Authors: Prashant Dhiman, Viranshu Kumar, Pradeep Joshi

Abstract:

Lot of research is going on to study the effect of cryogenic treatment on materials. Cryogenic treatment is a heat treatment process which is used widely to enhance the mechanical and metallurgical properties of various materials whether the material is ferrous or non ferrous. In almost all ferrous metals, it is found that retained austenite is converted into martensite. Generally deep cryogenic treatment is done using liquid nitrogen having temperature of -195 ℃. The austenite is unstable at this stage and converts into martensite.

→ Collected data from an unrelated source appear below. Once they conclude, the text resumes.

Organism: Ectopseudomonas toyotomiensis. Proteins placed by automatic annotation (unreviewed entries).

Sub-pathway: acetyl-CoA and succinyl-CoA from 3-oxoadipate
Step 1 of 2: 3-oxoadipate CoA-transferase (EC 2.8.3.6). Genes: SAMN05216177_101436 (A0A1I5N0I9), SAMN05216177_101437 (A0A1I5N1W4), SAMN05216177_10975 (A0A1I5WQD8), SAMN05216177_11383 (A0A1I5YAM0), SAMN05216177_11384 (A0A1I5YAP3)
  3-oxoadipate + succinyl-CoA = 3-oxoadipyl-CoA + succinate [RHEA:12048]

Pathway: beta-ketoadipate pathway (aromatic compound metabolism) in Ectopseudomonas toyotomiensis.
A KEGG organism pathway
Organism: Halorhabdus utahensis (Prokaryotes > Archaea > Methanobacteriota > Halorhabdus)
Only part of this genome's gene assignments is listed here.

Reactions
  3-Hydroxyanthranilate => Cinnavalininate. 2 3-Hydroxyanthranilate + 4 Oxygen <=> Cinnavalininate + 2 Superoxide + 2 Hydrogen peroxide + 2 H+ (R02670, EC 1.11.1.21). Catalysed by catalase-peroxidase: Huta_2757.
  2-Oxoadipate => Glutaryl-CoA. 2-Oxoadipate + CoA + NAD+ <=> Glutaryl-CoA + CO2 + NADH + H+ (R01933, EC 1.2.1.-). Catalysed by dihydrolipoyl dehydrogenase: Huta_1805.
  Acetoacetyl-CoA => Acetyl-CoA. 2 Acetyl-CoA <=> CoA + Acetoacetyl-CoA (R00238, EC 2.3.1.9). Catalysed by acetyl-CoA C-acetyltransferase: Huta_0597.

This pathway is Tryptophan metabolism - Halorhabdus utahensis.
KEGG pathway hut00380
Class: Metabolism > Amino acid metabolism
Two-component system - Actinomyces weissii
KEGG pathway awe02020
Organism: Actinomyces weissii (Prokaryotes > Bacteria > Actinomycetota > Actinomyces)
Class: Environmental Information Processing > Signal transduction

Interactions and regulation (reference wiring, genes placed by orthology)
- Orthophosphate is linked to JG540_09210 [senX3] (relation type not given).
- JG540_09210 [senX3] activates JG540_09205 [regX3] by phosphorylation.
- JG540_09205 [regX3] induces expression of JG540_09210 [senX3].
- JG540_06935 [desK] activates JG540_06940 [desR] by phosphorylation.
- CO is linked to JG540_06495 [devS] (relation type not given).
- JG540_06495 [devS] activates JG540_06500 [devR] by phosphorylation.
- Nitric oxide is linked to JG540_06495 [devS] (relation type not given).
- JG540_07950 [mtrB] activates JG540_07955 [mtrA] by phosphorylation.
- JG540_07955 [mtrA] induces expression of dnaA.

Genes
- JG540_06020: response regulator transcription factor [K07658]
- JG540_09210: two-component sensor histidine kinase [K07768; EC 2.7.13.3]
- JG540_09205: response regulator transcription factor [K07776]
- JG540_08395: trypsin-like peptidase domain-containing protein [K08372; EC 3.4.21.-]
- JG540_07950: HAMP domain-containing histidine kinase [K07654; EC 2.7.13.3]
- JG540_07955: response regulator transcription factor [K07670]
- dnaA (JG540_00005): chromosomal replication initiator protein DnaA [K02313]
- JG540_06980: ATP-binding cassette domain-containing protein [K20490]
- JG540_03360: NAD-dependent malic enzyme [K00027; EC 1.1.1.38]
- uhpT (JG540_05690): hexose-6-phosphate:phosphate antiporter [K07784]
- JG540_06935: sensor histidine kinase [K07778; EC 2.7.13.3]
- JG540_06940: response regulator transcription factor [K07693]
- JG540_06495: GAF domain-containing protein [K07682; EC 2.7.13.3]
- JG540_06500: response regulator transcription factor [K07695]
- JG540_07315: hypothetical protein [K02651]
- JG540_07330: CpaF family protein [K02283; EC 7.4.2.8]
- JG540_09325: TadA family conjugal transfer-associated ATPase [K02283; EC 7.4.2.8]
- JG540_07325: type II secretion system F family protein [K12510]
- JG540_09320: hypothetical protein [K12510]
- JG540_07320: type II secretion system F family protein [K12511]
- glnA (JG540_04670): type I glutamate--ammonia ligase [K01915; EC 6.3.1.2]
- glnA (JG540_04700): type I glutamate--ammonia ligase [K01915; EC 6.3.1.2]
- JG540_09365: Crp/Fnr family transcriptional regulator [K10914]
- JG540_06475: cytochrome ubiquinol oxidase subunit I [K00425; EC 7.1.1.7]
- cydB (JG540_06480): cytochrome d ubiquinol oxidase subunit II [K00426; EC 7.1.1.7]
- JG540_00535: low molecular weight phosphotyrosine protein phosphatase [K25307; EC 3.1.3.48]
- JG540_03445: hypothetical protein [K25307; EC 3.1.3.48]
- wecB (JG540_03510): UDP-N-acetylglucosamine 2-epimerase (non-hydrolyzing) [K01791; EC 5.1.3.14]
- wecB (JG540_04185): UDP-N-acetylglucosamine 2-epimerase (non-hydrolyzing) [K01791; EC 5.1.3.14]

In non ferrous materials there presents a microcavity and under the action of stress it becomes crack. When this crack propagates, fracture takes place. As the metal contract under low temperature, by doing cryogenic treatment these microcavities will be filled hence increases the soundness of the material. Properties which are enhanced by cryogenic treatment of both ferrous and non ferrous materials are hardness, tensile strength, wear rate, electrical and thermal conductivity, and others. Also there is decrease in residual stress. A large number of manufacturing process (EDM, CNC etc.) are using cryogenic treatment on different tools or workpiece to reduce their wear. In this Review paper the use of cryogenic heat treatment in different manufacturing has been shown along with their advantages.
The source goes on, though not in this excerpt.